◆ EXERCISE INPUT
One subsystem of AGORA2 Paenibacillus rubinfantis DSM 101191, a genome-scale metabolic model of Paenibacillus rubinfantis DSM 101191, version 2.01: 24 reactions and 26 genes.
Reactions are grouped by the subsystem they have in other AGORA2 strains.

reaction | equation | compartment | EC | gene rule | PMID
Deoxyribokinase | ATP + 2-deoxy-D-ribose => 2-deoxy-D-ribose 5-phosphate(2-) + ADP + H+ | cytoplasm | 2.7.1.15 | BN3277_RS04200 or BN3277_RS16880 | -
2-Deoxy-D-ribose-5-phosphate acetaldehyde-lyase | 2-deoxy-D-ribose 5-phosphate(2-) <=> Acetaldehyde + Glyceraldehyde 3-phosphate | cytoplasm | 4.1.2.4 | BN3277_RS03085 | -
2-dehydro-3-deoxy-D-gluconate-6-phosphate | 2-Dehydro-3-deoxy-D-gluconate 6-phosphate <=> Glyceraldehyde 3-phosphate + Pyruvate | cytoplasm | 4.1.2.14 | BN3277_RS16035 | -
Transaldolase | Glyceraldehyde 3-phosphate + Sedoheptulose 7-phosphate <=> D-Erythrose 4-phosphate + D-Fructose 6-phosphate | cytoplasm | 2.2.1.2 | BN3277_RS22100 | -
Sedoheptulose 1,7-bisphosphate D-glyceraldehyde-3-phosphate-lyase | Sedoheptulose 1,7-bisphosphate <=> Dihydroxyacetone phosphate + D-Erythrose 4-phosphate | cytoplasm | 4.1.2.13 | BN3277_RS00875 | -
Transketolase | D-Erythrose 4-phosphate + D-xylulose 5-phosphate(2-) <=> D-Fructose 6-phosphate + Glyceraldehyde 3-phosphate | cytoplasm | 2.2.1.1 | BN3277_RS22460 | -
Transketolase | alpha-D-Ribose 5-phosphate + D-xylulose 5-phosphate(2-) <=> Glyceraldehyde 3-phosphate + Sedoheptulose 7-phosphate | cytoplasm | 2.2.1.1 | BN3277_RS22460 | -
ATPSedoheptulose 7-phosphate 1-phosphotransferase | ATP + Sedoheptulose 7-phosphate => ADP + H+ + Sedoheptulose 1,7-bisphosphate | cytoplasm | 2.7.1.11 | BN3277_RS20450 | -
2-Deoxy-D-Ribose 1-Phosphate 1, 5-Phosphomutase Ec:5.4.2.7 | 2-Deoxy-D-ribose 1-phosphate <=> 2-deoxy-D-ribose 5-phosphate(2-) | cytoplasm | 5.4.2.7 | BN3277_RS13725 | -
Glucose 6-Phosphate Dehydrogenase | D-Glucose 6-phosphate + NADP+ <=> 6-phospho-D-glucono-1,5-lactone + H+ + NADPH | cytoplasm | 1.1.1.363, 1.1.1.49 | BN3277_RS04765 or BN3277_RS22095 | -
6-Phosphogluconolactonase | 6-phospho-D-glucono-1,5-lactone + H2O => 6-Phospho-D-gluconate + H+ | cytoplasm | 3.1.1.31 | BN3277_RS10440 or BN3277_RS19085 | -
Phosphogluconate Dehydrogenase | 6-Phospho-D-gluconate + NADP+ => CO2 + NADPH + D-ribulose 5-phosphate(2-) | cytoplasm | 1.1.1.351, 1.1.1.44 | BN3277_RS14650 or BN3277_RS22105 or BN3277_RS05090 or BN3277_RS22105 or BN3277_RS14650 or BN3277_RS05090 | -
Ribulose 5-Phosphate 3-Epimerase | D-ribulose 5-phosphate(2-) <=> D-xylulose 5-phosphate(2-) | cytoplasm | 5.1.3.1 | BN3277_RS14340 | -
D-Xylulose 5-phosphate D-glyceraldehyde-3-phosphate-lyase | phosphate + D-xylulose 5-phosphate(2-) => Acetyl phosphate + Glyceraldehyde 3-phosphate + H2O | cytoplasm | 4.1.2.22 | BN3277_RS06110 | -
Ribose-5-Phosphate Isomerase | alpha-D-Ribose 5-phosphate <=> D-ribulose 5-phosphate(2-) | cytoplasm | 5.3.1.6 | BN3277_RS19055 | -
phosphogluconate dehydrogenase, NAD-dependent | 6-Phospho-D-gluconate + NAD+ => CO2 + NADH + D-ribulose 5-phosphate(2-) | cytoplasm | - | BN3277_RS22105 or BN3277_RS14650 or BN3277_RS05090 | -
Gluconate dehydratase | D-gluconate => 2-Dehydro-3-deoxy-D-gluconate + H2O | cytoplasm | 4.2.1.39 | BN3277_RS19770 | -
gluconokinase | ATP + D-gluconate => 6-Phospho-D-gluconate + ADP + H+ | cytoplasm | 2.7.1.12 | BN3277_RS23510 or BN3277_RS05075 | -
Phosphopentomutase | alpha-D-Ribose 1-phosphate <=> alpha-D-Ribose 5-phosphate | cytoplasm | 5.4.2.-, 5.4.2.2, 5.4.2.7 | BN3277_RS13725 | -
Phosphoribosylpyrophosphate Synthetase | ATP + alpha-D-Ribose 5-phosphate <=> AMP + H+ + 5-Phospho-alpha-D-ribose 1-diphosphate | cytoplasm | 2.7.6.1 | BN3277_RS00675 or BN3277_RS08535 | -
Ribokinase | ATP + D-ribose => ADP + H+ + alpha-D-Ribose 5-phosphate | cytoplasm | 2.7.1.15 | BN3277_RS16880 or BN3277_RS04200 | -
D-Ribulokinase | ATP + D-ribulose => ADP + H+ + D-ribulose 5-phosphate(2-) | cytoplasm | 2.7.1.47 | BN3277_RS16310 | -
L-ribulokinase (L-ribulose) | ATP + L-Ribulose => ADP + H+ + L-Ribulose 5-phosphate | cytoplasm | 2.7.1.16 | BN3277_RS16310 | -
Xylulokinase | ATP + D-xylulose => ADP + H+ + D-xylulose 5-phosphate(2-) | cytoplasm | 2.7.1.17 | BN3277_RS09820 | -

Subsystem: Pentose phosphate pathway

◆ WHAT IS NEEDED
Would you give the number of lines above that hold "Erythrose"? Only the number is needed.

◆ RESULT FOR THIS TASK
3